** EXERCISE INPUTS follows **

One subsystem of AGORA2 Roseburia intestinalis L1 82, a genome-scale metabolic model of Roseburia intestinalis L1 82, version 2.01: 4 reactions and 6 genes.

reaction | equation | compartment | EC | gene rule | PMID
Isocitrate Dehydrogenase (NADP) | Isocitrate + NADP+ => 2-Oxoglutarate + CO2 + NADPH | cytosol | 1.1.1.42 | 536231.5.3748_7.peg | -
malic enzyme (NAD) | L-malate + NAD+ => CO2 + NADH + Pyruvate | cytosol | 1.1.1.38 | 536231.5.peg.1597 | -
Oxaloacetate synthase, reversible | Citrate + CoA + H+ <=> Acetyl-CoA + H2O + Oxaloacetate | cytosol | 2.3.3.1, 2.3.3.3, 4.1.3.7 | 536231.5.2603.peg or 536231.5.2983.peg or 536231.5.908.peg | -
phosphoenolpyruvate carboxykinase | ATP + Oxaloacetate <=> ADP + CO2 + Phosphoenolpyruvate | cytosol | 4.1.1.49 | 536231.5.peg.2599 | -

Genes: 536231.5.3748_7.peg, 536231.5.peg.1597, 536231.5.2603.peg, 536231.5.2983.peg, 536231.5.908.peg, 536231.5.peg.2599

Subsystem: Citric acid cycle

** End of EXERCISE INPUTS **

__TASK BRIEF__
Please write out, exactly as they appear above, only the lines in the stretch from the line with "Oxaloacetate synthase, reversible" through the line with "phosphoenolpyruvate carboxykinase |".

__WRITTEN SOLUTION__
Oxaloacetate synthase, reversible | Citrate + CoA + H+ <=> Acetyl-CoA + H2O + Oxaloacetate | cytosol | 2.3.3.1, 2.3.3.3, 4.1.3.7 | 536231.5.2603.peg or 536231.5.2983.peg or 536231.5.908.peg | -
phosphoenolpyruvate carboxykinase | ATP + Oxaloacetate <=> ADP + CO2 + Phosphoenolpyruvate | cytosol | 4.1.1.49 | 536231.5.peg.2599 | -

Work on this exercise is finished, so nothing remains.